Data items:
-- Opening Marker --
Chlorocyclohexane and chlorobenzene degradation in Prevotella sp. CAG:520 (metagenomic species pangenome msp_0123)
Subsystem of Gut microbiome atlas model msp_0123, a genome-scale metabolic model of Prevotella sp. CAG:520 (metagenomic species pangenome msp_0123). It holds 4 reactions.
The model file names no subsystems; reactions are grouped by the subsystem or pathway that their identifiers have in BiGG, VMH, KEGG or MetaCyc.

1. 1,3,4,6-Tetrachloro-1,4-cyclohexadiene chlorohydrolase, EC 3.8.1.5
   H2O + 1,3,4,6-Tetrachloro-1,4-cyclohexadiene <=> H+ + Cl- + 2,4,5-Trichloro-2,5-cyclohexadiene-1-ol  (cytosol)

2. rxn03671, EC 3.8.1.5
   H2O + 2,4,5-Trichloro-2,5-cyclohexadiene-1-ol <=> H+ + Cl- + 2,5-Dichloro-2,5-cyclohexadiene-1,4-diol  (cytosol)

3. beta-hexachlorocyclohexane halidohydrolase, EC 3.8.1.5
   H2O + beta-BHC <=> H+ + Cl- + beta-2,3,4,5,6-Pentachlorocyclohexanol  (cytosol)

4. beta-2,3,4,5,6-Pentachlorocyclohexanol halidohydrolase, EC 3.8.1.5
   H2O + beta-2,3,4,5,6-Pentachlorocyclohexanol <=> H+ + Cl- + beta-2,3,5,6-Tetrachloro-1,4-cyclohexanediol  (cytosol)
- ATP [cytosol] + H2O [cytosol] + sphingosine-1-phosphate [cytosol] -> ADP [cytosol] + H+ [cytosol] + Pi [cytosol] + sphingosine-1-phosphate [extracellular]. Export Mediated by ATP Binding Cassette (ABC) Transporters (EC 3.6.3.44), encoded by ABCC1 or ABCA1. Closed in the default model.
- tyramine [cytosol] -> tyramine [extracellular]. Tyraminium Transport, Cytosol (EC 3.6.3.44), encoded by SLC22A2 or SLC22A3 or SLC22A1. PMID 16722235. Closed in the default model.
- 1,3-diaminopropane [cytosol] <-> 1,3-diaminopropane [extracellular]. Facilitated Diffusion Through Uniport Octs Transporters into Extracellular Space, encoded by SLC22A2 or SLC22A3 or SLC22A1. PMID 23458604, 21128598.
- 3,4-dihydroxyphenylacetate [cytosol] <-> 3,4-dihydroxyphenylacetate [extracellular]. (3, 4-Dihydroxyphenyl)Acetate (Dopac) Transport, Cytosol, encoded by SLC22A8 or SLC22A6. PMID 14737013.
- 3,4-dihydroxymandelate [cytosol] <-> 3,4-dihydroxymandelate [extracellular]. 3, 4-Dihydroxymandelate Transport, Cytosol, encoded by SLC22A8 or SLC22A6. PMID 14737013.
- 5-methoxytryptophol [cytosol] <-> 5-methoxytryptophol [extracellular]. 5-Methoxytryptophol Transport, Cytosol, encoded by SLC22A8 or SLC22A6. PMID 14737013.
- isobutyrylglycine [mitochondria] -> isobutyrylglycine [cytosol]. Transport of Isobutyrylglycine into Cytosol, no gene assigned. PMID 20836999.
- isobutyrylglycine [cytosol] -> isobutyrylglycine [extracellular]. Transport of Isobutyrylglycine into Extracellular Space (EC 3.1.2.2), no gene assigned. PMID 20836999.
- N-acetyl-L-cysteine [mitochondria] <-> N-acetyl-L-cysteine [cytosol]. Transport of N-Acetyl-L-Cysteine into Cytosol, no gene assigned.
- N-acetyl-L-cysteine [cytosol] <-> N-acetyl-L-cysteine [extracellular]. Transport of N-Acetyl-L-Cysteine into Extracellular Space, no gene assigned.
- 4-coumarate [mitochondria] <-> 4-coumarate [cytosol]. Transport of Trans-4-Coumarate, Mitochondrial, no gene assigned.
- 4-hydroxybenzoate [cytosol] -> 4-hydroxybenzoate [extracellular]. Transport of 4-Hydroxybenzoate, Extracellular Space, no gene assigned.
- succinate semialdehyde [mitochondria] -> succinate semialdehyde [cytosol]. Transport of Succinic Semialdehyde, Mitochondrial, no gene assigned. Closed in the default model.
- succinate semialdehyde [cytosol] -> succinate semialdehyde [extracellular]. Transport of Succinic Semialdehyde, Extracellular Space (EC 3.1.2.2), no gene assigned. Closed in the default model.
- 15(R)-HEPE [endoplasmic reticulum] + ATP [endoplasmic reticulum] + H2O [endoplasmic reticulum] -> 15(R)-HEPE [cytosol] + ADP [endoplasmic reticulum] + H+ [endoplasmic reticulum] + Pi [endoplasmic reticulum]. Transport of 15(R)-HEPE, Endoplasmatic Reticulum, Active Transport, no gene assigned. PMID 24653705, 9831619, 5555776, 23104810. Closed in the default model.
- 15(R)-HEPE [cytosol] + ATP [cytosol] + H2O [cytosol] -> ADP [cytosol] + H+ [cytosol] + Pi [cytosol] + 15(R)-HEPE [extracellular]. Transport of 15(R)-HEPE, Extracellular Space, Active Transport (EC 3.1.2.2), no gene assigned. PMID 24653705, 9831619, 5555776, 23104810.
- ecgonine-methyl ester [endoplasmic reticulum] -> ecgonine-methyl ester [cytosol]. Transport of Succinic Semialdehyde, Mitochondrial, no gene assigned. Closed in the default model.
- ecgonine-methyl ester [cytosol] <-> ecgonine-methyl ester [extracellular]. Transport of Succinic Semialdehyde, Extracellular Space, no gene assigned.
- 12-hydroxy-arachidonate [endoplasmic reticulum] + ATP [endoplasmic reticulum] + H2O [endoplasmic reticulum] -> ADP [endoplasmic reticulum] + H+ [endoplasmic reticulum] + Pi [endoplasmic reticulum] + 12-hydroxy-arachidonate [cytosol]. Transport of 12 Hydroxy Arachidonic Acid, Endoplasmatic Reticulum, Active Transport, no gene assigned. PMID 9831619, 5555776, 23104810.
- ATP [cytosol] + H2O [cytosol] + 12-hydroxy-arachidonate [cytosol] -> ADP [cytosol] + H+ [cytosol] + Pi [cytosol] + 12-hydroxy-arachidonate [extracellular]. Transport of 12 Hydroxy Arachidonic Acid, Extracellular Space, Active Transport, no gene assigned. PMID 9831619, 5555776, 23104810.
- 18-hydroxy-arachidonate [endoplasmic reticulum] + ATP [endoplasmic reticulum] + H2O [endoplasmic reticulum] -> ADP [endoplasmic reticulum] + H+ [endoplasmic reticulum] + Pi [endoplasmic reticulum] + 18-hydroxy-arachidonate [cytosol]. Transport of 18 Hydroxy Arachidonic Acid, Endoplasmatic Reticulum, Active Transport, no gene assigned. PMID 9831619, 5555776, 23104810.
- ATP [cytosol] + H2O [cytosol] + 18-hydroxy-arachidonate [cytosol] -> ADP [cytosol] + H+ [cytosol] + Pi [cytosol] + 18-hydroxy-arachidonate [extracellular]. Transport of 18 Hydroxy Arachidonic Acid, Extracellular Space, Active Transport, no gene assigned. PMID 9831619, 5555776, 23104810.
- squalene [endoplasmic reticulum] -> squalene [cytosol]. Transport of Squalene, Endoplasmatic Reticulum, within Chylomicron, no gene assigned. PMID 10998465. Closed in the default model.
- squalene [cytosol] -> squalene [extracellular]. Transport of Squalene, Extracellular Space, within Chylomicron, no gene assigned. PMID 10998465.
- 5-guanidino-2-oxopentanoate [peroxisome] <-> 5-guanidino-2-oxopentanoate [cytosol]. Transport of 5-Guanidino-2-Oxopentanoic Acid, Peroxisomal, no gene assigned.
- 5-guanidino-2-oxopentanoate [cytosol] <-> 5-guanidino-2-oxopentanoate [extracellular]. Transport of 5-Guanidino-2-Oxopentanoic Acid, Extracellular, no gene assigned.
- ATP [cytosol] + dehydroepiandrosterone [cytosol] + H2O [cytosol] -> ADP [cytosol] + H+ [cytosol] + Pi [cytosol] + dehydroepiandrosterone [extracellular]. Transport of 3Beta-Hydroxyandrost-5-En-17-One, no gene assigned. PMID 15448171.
-- Closing Marker --
## Required action
The entries above hold a line with "H2O + 1,3,4,6-Tetrachloro-1,4-cyclohexadiene" and a later line with "- 3,4-dihydroxymandelate [cytosol]". Write out exactly those lines and all lines between, nothing more.

## Output of the exercise
   H2O + 1,3,4,6-Tetrachloro-1,4-cyclohexadiene <=> H+ + Cl- + 2,4,5-Trichloro-2,5-cyclohexadiene-1-ol  (cytosol)

2. rxn03671, EC 3.8.1.5
   H2O + 2,4,5-Trichloro-2,5-cyclohexadiene-1-ol <=> H+ + Cl- + 2,5-Dichloro-2,5-cyclohexadiene-1,4-diol  (cytosol)

3. beta-hexachlorocyclohexane halidohydrolase, EC 3.8.1.5
   H2O + beta-BHC <=> H+ + Cl- + beta-2,3,4,5,6-Pentachlorocyclohexanol  (cytosol)

4. beta-2,3,4,5,6-Pentachlorocyclohexanol halidohydrolase, EC 3.8.1.5
   H2O + beta-2,3,4,5,6-Pentachlorocyclohexanol <=> H+ + Cl- + beta-2,3,5,6-Tetrachloro-1,4-cyclohexanediol  (cytosol)
- ATP [cytosol] + H2O [cytosol] + sphingosine-1-phosphate [cytosol] -> ADP [cytosol] + H+ [cytosol] + Pi [cytosol] + sphingosine-1-phosphate [extracellular]. Export Mediated by ATP Binding Cassette (ABC) Transporters (EC 3.6.3.44), encoded by ABCC1 or ABCA1. Closed in the default model.
- tyramine [cytosol] -> tyramine [extracellular]. Tyraminium Transport, Cytosol (EC 3.6.3.44), encoded by SLC22A2 or SLC22A3 or SLC22A1. PMID 16722235. Closed in the default model.
- 1,3-diaminopropane [cytosol] <-> 1,3-diaminopropane [extracellular]. Facilitated Diffusion Through Uniport Octs Transporters into Extracellular Space, encoded by SLC22A2 or SLC22A3 or SLC22A1. PMID 23458604, 21128598.
- 3,4-dihydroxyphenylacetate [cytosol] <-> 3,4-dihydroxyphenylacetate [extracellular]. (3, 4-Dihydroxyphenyl)Acetate (Dopac) Transport, Cytosol, encoded by SLC22A8 or SLC22A6. PMID 14737013.
- 3,4-dihydroxymandelate [cytosol] <-> 3,4-dihydroxymandelate [extracellular]. 3, 4-Dihydroxymandelate Transport, Cytosol, encoded by SLC22A8 or SLC22A6. PMID 14737013.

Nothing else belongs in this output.